I’ve always been impressed with how many languages flight attendants speak on international flights, and in the past, easyJet has been no exception. On my flight over to England from Geneva last week, the two flight attendants greeting passengers were both unable to speak any French. I don’t think the attendant at the back could either because they asked me to translate for a French lady who had a problem. Her daughter had left her doudou (normally a soft toy, but hers was a scarf) in her pusher and she only realised once she had boarded the plane. With less than half the passengers loaded, I explained to the flight attendants that the French lady’s daughter would cry for the entire flight if she didn’t have the scarf. Apparently, they’re not allowed off the plane so cue ten minutes of difficulties in finding someone who could walk back along the short platform to where the pushers has been left for loading.
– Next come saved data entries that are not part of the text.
ossification
Danio rerio, ZFIN single-gene phenotypes, by affected structure or process

The formation of bone or of a bony substance, or the conversion of fibrous tissue or of cartilage into bone or a bony substance.

Identifier: GO:0001503
Synonyms: bone biosynthesis; bone formation; osteogenesis
Parent terms: is a multicellular organismal process
Child terms with annotated genes: osteoblast differentiation (8); bone mineralization (34); direct ossification (5); replacement ossification (15); ligamentous ossification (1); ossification involved in bone maturation (5); ossification involved in bone remodeling (1)
Aspect: biological process

Genes whose perturbation gives this phenotype (27):
- adgrg6 (adhesion G protein-coupled receptor G6): (delayed) WT + MO3-adgrg6 ZDB-PUB-130610-60; (delayed) WT + MO2-adgrg6 ZDB-PUB-130610-60
- atp7a (ATPase copper transporting alpha): (increased magnitude) atp7a<gw71/gw71> (AB) ZDB-PUB-081121-9
- b3gat3 (beta-1,3-glucuronyltransferase 3 (glucuronosyltransferase I)): (delayed) b3gat3<hi307Tg/hi307Tg> ZDB-PUB-110110-31
- bmp1a (bone morphogenetic protein 1a): (disrupted) bmp1a<tm317a/tm317a> ZDB-PUB-120410-3
- brpf1 (bromodomain and PHD finger containing, 1): (premature) brpf1<t20002/t20002> ZDB-PUB-080515-4
- bum: (disrupted) bum<tg413/tg413> ZDB-PUB-100202-20
- col1a1a (collagen, type I, alpha 1a): (disrupted) col1a1a<tt281/tt281> ZDB-PUB-120410-3
- edn1 (endothelin 1): (disrupted) edn1<tf216b/tf216b> ZDB-PUB-030304-18
- ext2 (exostosin glycosyltransferase 2): (process quality) ext2<to273b/to273b> ZDB-PUB-140513-351; (decreased occurrence) ext2<to273b/to273b> ZDB-PUB-110110-31; (delayed) ext2<to273b/to273b> ZDB-PUB-120125-20
- fam20b (FAM20B glycosaminoglycan xylosylkinase): (premature) fam20b<b1127/b1127> (AB) ZDB-PUB-110914-16; (premature) fam20b<b1125/b1125> (AB) ZDB-PUB-110914-16
- gpc4 (glypican 4): (process quality) gpc4<hi1688Tg/hi1688Tg>; ir937Tg ZDB-PUB-161203-3
- hdac4 (histone deacetylase 4): (premature) hdac4<aik2/aik2> (AB) ZDB-PUB-190116-6; (premature) hdac4<aik3/+> (AB) ZDB-PUB-190116-6; (premature) hdac4<aik3/aik3> (AB) ZDB-PUB-190116-6
- nkx3-2 (NK3 homeobox 2): (increased occurrence) nkx3-2<el802/el802> ZDB-PUB-200613-5; (increased occurrence) nkx3-2<ua5011/ua5011> (AB) ZDB-PUB-200613-5
- polr1c (RNA polymerase I and III subunit C): (disrupted) polr1c<hi1124Tg/hi1124Tg> ZDB-PUB-160725-1
- polr1d (RNA polymerase I and III subunit D): (disrupted) polr1d<hi2393Tg/hi2393Tg> ZDB-PUB-160725-1
- rpz (rapunzel): (disrupted) rpz<c14/+> ZDB-PUB-090731-4
- sin3b (SIN3 transcription regulator family member B): (delayed) sin3b<sbu65/sbu65> ZDB-PUB-170830-2
- slc35b2 (solute carrier family 35 member B2): (delayed) slc35b2<to14mx/to14mx> ZDB-PUB-120125-20; (decreased occurrence) slc35b2<to216z/to216z> ZDB-PUB-110110-31
- snai1a (snail family zinc finger 1a): (increased occurrence) AB + MO4-snai1a ZDB-PUB-100317-12
- spp1 (secreted phosphoprotein 1): (decreased process quality) WT + CRISPR1-spp1 + CRISPR2-spp1 ZDB-PUB-140317-6; (decreased process quality) WT + CRISPR1-spp1 ZDB-PUB-140317-6; (decreased process quality) WT + CRISPR2-spp1 ZDB-PUB-140317-6
- tonsl (tonsoku-like, DNA repair protein): (increased occurrence) tonsl<b1347/b1347> ZDB-PUB-190219-5; (increased occurrence) tonsl<b1348/b1348> ZDB-PUB-190219-5
- trpv6 (transient receptor potential cation channel, subfamily V, member 6): (decreased process quality) trpv6<t25927/t25927> ZDB-PUB-110628-15
- uxs1 (UDP-glucuronate decarboxylase 1): (delayed) uxs1<hi954Tg/hi954Tg> ZDB-PUB-110110-31
- wls (Wnt ligand secretion mediator): (process quality) wls<c186/c186>; ir937Tg ZDB-PUB-161203-3
- wnt5b (wingless-type MMTV integration site family, member 5b): (process quality) wnt5b<hi2735bTg/hi2735bTg>; ir937Tg ZDB-PUB-161203-3
- wnt9a (wingless-type MMTV integration site family, member 9A): (process quality) wnt9a<zf754/zf754>; ir937Tg ZDB-PUB-161203-3
- xylt1 (xylosyltransferase I): (premature) xylt1<b1189/b1189> (AB) ZDB-PUB-110914-16; (premature) xylt1<b1128/b1128> (AB) ZDB-PUB-110914-16

Further genes annotated to more specific terms (44):
- abcc6a (ATP binding cassette subfamily C member 6a)
- atp2b1a (ATPase plasma membrane Ca2+ transporting 1a)
- atp6v1h (ATPase H+ transporting V1 subunit H)
- bncs
- cfdp1 (chromatin remodeling protein CFDP1)
- chd7 (chromodomain helicase DNA binding protein 7)
- col11a2 (collagen, type XI, alpha 2)
- col1a1b (collagen, type I, alpha 1b)
- col1a2 (collagen, type I, alpha 2)
- col27a1a (collagen, type XXVII, alpha 1a)
- crocc2 (ciliary rootlet coiled-coil, rootletin family member 2)
- enpp1 (ectonucleotide pyrophosphatase/phosphodiesterase 1)
- entpd5a (ectonucleoside triphosphate diphosphohydrolase 5a)
- gba1 (glucosylceramidase beta 1)
- gnav1 (guanine nucleotide binding protein (G protein) alpha v1)
- golgb1 (golgin B1)
- ihha (Indian hedgehog signaling molecule a)
- mef2ca (myocyte enhancer factor 2ca)
- mst1 (macrophage stimulating 1)
- mst1rb (macrophage stimulating 1 receptor b)
- myb (MYB proto-oncogene, transcription factor)
- nfybb (nuclear transcription factor Y, beta b)
- nr3c1 (nuclear receptor subfamily 3, group C, member 1 (glucocorticoid receptor))
- panx3 (pannexin 3)
- pappaa (pregnancy-associated plasma protein A, pappalysin 1a)
- plod2 (procollagen-lysine, 2-oxoglutarate 5-dioxygenase 2)
- pls3 (plastin 3 (T isoform))
- ppp2r3b (protein phosphatase 2, regulatory subunit B'', beta)
- ptch1 (patched 1)
- ptch2 (patched 2)
- pthlha (parathyroid hormone-like hormone a)
- rnf2 (ring finger protein 2)
- shox (shox homeobox)
- slc10a7 (solute carrier family 10 member 7)
- slc40a1 (solute carrier family 40 member 1)
- smoc2 (SPARC related modular calcium binding 2)
- sox10 (SRY-box transcription factor 10)
- sp7 (Sp7 transcription factor)
- stat3 (signal transducer and activator of transcription 3 (acute-phase response factor))
- sufu (suppressor of fused homolog (Drosophila))
- tmem165 (transmembrane protein 165)
- trpm7 (transient receptor potential cation channel, subfamily M, member 7)
- ucmab (upper zone of growth plate and cartilage matrix associated b)
- vdra (vitamin D receptor a)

Finally, a member of ground staff boarded the plane to ask what he was looking for, then explained the pushers were already loaded. Don’t they have contact with the people at the gate? The French mum gave up and returned to her unhappy daughter but the flight attendants were so grateful for my translation that they offered me a free hot drink. Yes, I scored a tea bag, cup, some hot water and two long-life pots of milk from the easyJet flight attendants! Fine, that doesn’t sound like a big deal, but this is easyJet, who charge extra for basics such as checking in a bag, using certain bank cards for booking the flight, food and drink on the plane, and now the horrible ‘speedy boarding’ (which allows people to pay to board the plane before the rest of us plebs race on to get a good seat). I’m not criticising them for their approach: they provide a fantastically cheap service for quick trips away (even if their staff aren’t as multilingual as I previously thought). But I’m pretty sure anyone who has flown easyJet will understand my satisfaction at being offered a freebie out of gratitude. Hooray!

 


Corsica: The Ugly

October 30, 2010 @ 10:18 am — Tags: , , , , ,

Corsican road sign
Friends warned me about Corsica before I left home, from: “They’ll ignore you in shops if you’re not Corsican,” to the rather extreme: “The locals slash tyres of tourist cars: buy a Corsica sticker and put it near your number plate.” Worse still, when I asked my Corsican friends on arrival if I should indeed buy a sticker because I had heard…”Oh yeah,” one friend said, “about the car burnings of cars that aren’t from here. You passed one on the way.” Indeed, we had passed a burnt-out car on a construction site. “So it’s true?” I asked. “No,” the other friend said, “we’re just joking: it’s not true and it doesn’t happen.” They giggled and pushed more local products to sample in my direction. My car remained intact and I found the locals very friendly.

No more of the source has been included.